* _Entries provided_:
- - - - - - -

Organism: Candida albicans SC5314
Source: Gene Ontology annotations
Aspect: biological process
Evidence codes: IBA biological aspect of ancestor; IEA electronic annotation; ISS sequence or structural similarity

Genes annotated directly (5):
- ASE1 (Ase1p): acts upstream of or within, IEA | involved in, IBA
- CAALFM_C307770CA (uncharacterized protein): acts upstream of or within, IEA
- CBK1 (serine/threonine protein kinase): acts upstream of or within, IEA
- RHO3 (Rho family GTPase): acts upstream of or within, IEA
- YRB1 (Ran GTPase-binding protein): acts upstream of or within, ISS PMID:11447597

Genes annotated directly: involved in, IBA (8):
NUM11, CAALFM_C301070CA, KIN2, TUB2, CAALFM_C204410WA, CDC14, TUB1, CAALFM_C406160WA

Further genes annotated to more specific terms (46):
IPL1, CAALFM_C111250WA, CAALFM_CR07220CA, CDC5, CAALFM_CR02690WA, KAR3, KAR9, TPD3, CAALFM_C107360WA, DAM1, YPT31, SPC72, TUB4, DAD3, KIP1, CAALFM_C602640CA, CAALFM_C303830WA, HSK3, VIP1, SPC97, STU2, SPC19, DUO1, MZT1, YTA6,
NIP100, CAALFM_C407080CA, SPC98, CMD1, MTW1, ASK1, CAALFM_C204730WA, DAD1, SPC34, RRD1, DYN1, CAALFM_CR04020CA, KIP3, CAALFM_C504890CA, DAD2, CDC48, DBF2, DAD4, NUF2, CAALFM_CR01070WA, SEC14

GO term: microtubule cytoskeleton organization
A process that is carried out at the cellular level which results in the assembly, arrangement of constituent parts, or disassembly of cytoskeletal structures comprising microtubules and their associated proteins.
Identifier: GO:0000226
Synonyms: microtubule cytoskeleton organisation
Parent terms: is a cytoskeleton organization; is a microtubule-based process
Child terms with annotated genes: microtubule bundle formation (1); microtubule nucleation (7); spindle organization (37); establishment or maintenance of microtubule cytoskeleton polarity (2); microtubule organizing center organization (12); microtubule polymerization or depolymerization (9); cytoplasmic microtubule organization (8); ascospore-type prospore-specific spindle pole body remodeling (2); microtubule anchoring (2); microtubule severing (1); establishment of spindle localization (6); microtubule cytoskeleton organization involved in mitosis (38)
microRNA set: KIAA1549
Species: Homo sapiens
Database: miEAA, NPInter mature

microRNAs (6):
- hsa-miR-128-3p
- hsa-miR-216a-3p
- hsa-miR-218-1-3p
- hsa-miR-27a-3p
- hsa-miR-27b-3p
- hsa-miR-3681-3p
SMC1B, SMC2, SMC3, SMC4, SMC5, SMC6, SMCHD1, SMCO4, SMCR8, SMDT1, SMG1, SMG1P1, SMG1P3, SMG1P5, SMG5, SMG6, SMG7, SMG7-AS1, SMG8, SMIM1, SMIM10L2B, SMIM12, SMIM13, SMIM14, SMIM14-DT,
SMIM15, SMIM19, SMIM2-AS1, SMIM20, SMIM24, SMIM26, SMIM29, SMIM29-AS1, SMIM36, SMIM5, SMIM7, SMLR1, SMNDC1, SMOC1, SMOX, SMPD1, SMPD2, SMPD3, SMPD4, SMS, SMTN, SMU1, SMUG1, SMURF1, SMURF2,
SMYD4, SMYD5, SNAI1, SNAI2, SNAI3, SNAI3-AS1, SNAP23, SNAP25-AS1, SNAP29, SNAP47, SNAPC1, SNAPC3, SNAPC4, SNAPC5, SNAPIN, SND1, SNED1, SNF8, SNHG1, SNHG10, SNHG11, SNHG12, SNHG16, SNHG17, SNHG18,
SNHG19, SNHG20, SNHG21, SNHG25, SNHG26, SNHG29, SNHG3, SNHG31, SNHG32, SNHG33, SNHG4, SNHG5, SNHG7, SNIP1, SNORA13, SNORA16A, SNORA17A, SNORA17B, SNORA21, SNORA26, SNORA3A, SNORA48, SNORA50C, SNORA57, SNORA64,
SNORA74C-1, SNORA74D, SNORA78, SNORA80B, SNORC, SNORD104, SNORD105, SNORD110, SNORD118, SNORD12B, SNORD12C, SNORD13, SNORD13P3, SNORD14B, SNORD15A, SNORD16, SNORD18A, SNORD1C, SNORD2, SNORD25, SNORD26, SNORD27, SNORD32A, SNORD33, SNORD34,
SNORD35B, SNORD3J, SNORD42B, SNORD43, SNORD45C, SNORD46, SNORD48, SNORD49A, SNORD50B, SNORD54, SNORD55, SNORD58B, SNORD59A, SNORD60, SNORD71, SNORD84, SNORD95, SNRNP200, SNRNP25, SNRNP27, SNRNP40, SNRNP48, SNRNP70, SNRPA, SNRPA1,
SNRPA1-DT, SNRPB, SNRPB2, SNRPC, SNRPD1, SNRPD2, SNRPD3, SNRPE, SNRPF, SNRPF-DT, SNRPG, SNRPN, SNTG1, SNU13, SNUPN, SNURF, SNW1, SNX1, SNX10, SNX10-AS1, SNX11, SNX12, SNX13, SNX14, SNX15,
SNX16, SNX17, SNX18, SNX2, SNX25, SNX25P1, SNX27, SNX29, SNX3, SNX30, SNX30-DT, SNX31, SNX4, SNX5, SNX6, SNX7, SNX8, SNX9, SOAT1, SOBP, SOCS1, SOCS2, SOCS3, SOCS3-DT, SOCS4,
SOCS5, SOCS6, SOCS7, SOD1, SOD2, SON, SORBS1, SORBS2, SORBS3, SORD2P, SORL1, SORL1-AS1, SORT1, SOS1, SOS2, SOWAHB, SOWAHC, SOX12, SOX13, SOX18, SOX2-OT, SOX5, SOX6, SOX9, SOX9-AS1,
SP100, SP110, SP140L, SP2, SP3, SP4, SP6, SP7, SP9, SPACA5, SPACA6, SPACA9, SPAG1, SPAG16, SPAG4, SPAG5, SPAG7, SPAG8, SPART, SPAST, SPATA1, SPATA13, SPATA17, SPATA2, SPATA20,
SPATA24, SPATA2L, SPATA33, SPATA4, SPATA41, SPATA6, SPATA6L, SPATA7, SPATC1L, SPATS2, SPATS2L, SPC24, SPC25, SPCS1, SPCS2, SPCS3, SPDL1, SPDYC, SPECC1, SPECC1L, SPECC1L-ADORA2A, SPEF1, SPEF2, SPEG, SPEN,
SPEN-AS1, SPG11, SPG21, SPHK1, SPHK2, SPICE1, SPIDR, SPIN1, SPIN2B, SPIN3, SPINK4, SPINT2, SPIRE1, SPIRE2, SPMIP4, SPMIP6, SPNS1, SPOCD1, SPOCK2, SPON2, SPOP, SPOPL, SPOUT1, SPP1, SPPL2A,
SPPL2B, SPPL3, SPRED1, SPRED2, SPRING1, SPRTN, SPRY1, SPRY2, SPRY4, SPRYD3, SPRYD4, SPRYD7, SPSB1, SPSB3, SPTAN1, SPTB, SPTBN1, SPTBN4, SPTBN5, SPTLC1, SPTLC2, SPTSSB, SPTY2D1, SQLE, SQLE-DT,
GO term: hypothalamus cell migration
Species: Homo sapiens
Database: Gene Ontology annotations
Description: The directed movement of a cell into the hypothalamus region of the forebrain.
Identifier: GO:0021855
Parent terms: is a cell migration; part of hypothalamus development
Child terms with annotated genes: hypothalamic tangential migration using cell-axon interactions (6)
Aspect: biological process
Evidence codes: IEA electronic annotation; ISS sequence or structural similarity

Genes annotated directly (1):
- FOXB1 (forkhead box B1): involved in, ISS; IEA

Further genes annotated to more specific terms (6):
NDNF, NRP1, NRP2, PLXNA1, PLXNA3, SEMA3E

- - - - - - -

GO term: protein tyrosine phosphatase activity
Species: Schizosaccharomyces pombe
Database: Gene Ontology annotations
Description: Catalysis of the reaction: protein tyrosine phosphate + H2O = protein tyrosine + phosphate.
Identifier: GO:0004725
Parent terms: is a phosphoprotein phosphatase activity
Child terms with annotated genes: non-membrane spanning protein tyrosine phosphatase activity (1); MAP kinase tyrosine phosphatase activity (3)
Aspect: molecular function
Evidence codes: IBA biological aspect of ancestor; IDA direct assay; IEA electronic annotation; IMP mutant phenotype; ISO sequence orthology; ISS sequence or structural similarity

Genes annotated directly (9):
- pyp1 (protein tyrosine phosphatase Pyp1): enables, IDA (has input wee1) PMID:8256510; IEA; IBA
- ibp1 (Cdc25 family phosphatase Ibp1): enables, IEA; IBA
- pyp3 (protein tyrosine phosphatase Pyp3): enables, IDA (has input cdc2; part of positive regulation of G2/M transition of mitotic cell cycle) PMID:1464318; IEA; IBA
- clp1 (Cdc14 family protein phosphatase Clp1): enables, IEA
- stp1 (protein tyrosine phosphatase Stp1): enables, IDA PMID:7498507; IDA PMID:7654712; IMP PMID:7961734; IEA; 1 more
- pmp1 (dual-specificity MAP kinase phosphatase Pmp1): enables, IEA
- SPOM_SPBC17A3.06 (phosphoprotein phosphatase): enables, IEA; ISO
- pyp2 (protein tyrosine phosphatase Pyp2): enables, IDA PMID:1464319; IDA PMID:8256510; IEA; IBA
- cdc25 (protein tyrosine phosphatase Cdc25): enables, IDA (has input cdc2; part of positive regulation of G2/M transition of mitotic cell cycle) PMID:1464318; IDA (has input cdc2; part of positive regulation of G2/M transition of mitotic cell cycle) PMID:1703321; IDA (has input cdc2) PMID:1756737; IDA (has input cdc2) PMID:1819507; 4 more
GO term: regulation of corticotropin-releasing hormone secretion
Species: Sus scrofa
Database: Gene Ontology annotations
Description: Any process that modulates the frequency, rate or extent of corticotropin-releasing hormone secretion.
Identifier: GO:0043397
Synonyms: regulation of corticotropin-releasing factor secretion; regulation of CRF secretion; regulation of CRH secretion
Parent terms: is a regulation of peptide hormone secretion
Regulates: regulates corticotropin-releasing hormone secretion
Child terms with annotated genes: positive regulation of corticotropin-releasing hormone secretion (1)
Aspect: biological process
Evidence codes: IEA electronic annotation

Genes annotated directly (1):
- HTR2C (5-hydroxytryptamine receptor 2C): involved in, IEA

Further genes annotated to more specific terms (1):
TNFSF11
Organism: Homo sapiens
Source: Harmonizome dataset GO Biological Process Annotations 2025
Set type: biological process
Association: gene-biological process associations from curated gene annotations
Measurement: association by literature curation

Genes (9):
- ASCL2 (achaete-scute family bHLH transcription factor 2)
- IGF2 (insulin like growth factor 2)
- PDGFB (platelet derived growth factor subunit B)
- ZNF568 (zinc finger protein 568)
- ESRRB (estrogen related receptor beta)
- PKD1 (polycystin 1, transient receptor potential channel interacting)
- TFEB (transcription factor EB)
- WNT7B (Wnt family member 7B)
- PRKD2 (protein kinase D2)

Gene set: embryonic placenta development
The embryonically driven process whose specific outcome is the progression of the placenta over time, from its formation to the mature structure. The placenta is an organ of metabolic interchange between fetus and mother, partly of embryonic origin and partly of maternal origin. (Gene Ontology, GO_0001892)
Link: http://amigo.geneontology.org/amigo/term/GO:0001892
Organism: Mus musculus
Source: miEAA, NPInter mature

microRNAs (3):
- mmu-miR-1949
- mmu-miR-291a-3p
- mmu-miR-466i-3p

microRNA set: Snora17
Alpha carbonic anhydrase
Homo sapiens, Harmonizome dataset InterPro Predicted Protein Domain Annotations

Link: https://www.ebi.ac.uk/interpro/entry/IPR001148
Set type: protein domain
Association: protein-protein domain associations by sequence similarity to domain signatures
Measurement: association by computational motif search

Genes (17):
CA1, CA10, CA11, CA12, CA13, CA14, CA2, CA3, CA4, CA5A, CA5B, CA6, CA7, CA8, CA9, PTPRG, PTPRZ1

- - - - - - -

* _Requirement_:
Locate the lines above that hold the word "Harmonizome". Show every one of them.

* _Solution below_:
Source: Harmonizome dataset GO Biological Process Annotations 2025
Homo sapiens, Harmonizome dataset InterPro Predicted Protein Domain Annotations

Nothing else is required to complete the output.